The MRC-LMB computational molecular biology discussion group has contributed many ideas to HMMER. In particular, I thank Richard Durbin, Graeme Mitchison, Erik Sonnhammer, Alex Bateman, Ewan Birney, Gos Micklem, Tim Hubbard, Roger Sewall, David MacKay, and Cyrus Chothia. Any errors in the code, though, are my fault alone, of course.
Sequence format parsing (sqio.c) in HMMER is derived from an early release of the READSEQ package by Don Gilbert, Indiana University. Thanks to Don for an excellent piece of software; and apologies for the mangling I've put it through since.
The file gnuregex.c is the GNU regular expression library; thanks to the GNU folks. Several miscellaneous functions in sre_math.c are taken from public domain sources and are credited in the code's comments.
masks.c includes a modified copy of the XNU source code from David States and Jean-Michel Claverie.
In many other places, I've reimplemented algorithms described in the literature. These are too numerous to credit and thank here; the original references are given in the comments of the code.

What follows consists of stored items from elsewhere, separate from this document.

Structure: tibial pretarsal depressor muscle motor neuron
Species: Drosophila melanogaster
Database: Alliance of Genome Resources curated wild-type expression
Description: Adult motor neuron that innervates a tibial pretarsal depressor muscle (Brierley et al., 2012). There are approximately nine of these per hemineuromere, with some being born embryonically and some being lineage 15 secondary neurons (Brierley et al., 2012).
Identifier: FBbt:00053061
Synonyms: long tendon muscle 1 motor neuron; ltm1 motor neuron
Parent terms: is a pretarsal depressor muscle motor neuron

Genes expressed here (1):
- DIP-alpha (Dpr-interacting protein alpha): (adult stage, in situ reporter) PMID:30714901; (pharate adult stage P12(ii), in situ reporter) PMID:30714901; 16 more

However, I've borrowed (stolen?) more than once from the following folks that I'd like to be sure to thank: Steve Altschul, Pierre Baldi, Phillip Bucher, Warren Gish, David Haussler, Steve and Jorja Henikoff, Richard Hughey, Kevin Karplus, Anders Krogh, Bill Pearson, and Kimmen Sjolander.
HMMER is now developed on Silicon Graphics and Linux machines. I thank Silicon Graphics, especially Juli Nash and Wade McLain, for their continued support and assistance. I am proud to acknowledge a tremendous debt to the development tools that I use from the free software community: an incomplete list includes GNU's gcc compiler and gdb debugger, Cygnus' egcs compiler, Conor Cahill's dbmalloc library, Bruce Perens' ElectricFence, Richard Stallman's emacs, Walter Tichy's RCS, Larry Wall's perl, LaTeX and TeX from Leslie Lamport and Don Knuth, Nikos Drakos' latex2html, Thomas Phelps' PolyglotMan, Linus Torvalds' Linux operating system, and the folks at Red Hat Linux.
Finally, I'd like to cryptically thank Dave ``Mr. Frog'' Pare and Tom ``Chainsaw'' Ruschak for a totally unrelated free software product that was historically instrumental in HMMER's development, for reasons that are best not discussed while sober.